O episódio, alegam aliados de Renan, irritou o presidente e pode ter marcado um afastamento efetivo dele dos petistas.

Dado como certo no comando do Ministério das Relações Exteriores do futuro governo de Michel Temer, o senador José Serra (PSDB-SP) avaliou, ao chegar ao plenário do Senado, que o processo para a cassação definitiva da presidente Dilma deve durar "dois ou três meses", e não se estender pelos 180 dias previstos.

"O processo pode demorar algum tempo, mas não acredito que exija os seis meses previstos. Na verdade, esse prazo será encurtado na prática. Acho que dois, três meses no máximo. Vai ser bem menor", disse o senador, correligionário de Antonio Anastasia (MG), relator da denúncia.

Para Serra, "importante para o Brasil, para todos os lados da política que a situação se defina´" no menor tempo possível. Ele evitou comentários sobre o futuro governo.

Presidente do PSDB, Aécio Neves (MG) disse que o partido será "um grande avalista" de um eventual governo Temer. E cobrou do virtual presidente ousadia, pois "a primeira impressão é a que prevalecerá".

Relatando conversa com Temer ontem, o tucano afirmou que o pemedebista demonstrou interesse em incorporar propostas do PSDB no plano de um novo governo. Entre as ideias, ele citou as reformas política, trabalhista e previdenciária, além da redução da máquina pública.

Aberto o processo de impeachment, o presidente do Supremo Tribunal Federal (STF), Ricardo Lewandowski, passará a ser a "última instância" e responderá recursos e questões de ordem que forem apresentados na comissão especial. É ele quem passa a presidir de fato o processo.

O colegiado formado para analisar a admissibilidade da denúncia continuará funcionando. A composição não muda. Raimundo Lira (PMDB-PB) segue na presidência da comissão. E Antonio Anastasia (PSDB-MG) também será relator nessa segunda fase.

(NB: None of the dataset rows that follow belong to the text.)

# Inositol phosphate metabolism - Jiella pelagia
KEGG pathway jie00562
Organism: Jiella pelagia (Prokaryotes > Bacteria > Alphaproteobacteria > Jiella)
Only part of this genome's gene assignments is listed here.
Class: Metabolism > Carbohydrate metabolism

Reactions:
- myo-Inositol <=> 2,4,6/3,5-Pentahydroxycyclohexanone. myo-Inositol + NAD+ <=> 2,4,6/3,5-Pentahydroxycyclohexanone + NADH + H+ (R01183, EC 1.1.1.18). Catalysed by myo-inositol 2-dehydrogenase / D-chiro-inositol 1-dehydrogenase: OH818_00055, iolG (OH818_00085).
- 2,4,6/3,5-Pentahydroxycyclohexanone <=> 3D-3,5/4-Trihydroxycyclohexane-1,2-dione. 2,4,6/3,5-Pentahydroxycyclohexanone <=> 3D-3,5/4-Trihydroxycyclohexane-1,2-dione + H2O (R02782, EC 4.2.1.44). Catalysed by inosose dehydratase: iolE (OH818_00955), iolE (OH818_18725).
- 2-Deoxy-5-keto-D-gluconic acid => 2-Deoxy-5-keto-D-gluconic acid 6-phosphate. 2-Deoxy-5-keto-D-gluconic acid + ATP <=> 2-Deoxy-5-keto-D-gluconic acid 6-phosphate + ADP (R05661, EC 2.7.1.92). Catalysed by 5-dehydro-2-deoxygluconokinase: iolC (OH818_00965), iolC (OH818_18735).
- 3-Oxopropanoate => Acetyl-CoA. 3-Oxopropanoate + CoA + NAD+ <=> Acetyl-CoA + CO2 + NADH + H+ (R00705, EC 1.2.1.18, 1.2.1.27). Catalysed by malonate-semialdehyde dehydrogenase (acetylating) / methylmalonate-semialdehyde dehydrogenase: OH818_18280.
- 3-Oxopropanoate => Acetyl-CoA. 3-Oxopropanoate + CoA + NADP+ <=> Acetyl-CoA + CO2 + NADPH + H+ (R00706, EC 1.2.1.18). Catalysed by malonate-semialdehyde dehydrogenase (acetylating) / methylmalonate-semialdehyde dehydrogenase: OH818_18280.
- Glycerone phosphate => D-Glyceraldehyde 3-phosphate. D-Glyceraldehyde 3-phosphate <=> Glycerone phosphate (R01015, EC 5.3.1.1). Catalysed by triosephosphate isomerase (TIM): tpiA (OH818_08315).
- 1D-chiro-Inositol <=> 1-Keto-D-chiro-inositol. 1D-chiro-Inositol + NAD+ <=> 1-Keto-D-chiro-inositol + NADH + H+ (R09951, EC 1.1.1.369). Catalysed by myo-inositol 2-dehydrogenase / D-chiro-inositol 1-dehydrogenase: OH818_00055, iolG.
- 1-Keto-D-chiro-inositol <=> 2,4,6/3,5-Pentahydroxycyclohexanone (R09952, EC 5.3.99.11). Catalysed by 2-keto-myo-inositol isomerase: OH818_00970.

Pela previsão legal, o presidente do Supremo somente presidirá duas sessões no Senado: o julgamento da pronúncia (provas trazidas ao processo) e o julgamento final. Haverá uma espécie de transmissão do comando do processo, de Renan para Lewandowski, amanhã. O presidente do Supremo deverá inclusive participar de reunião com os líderes do Senado.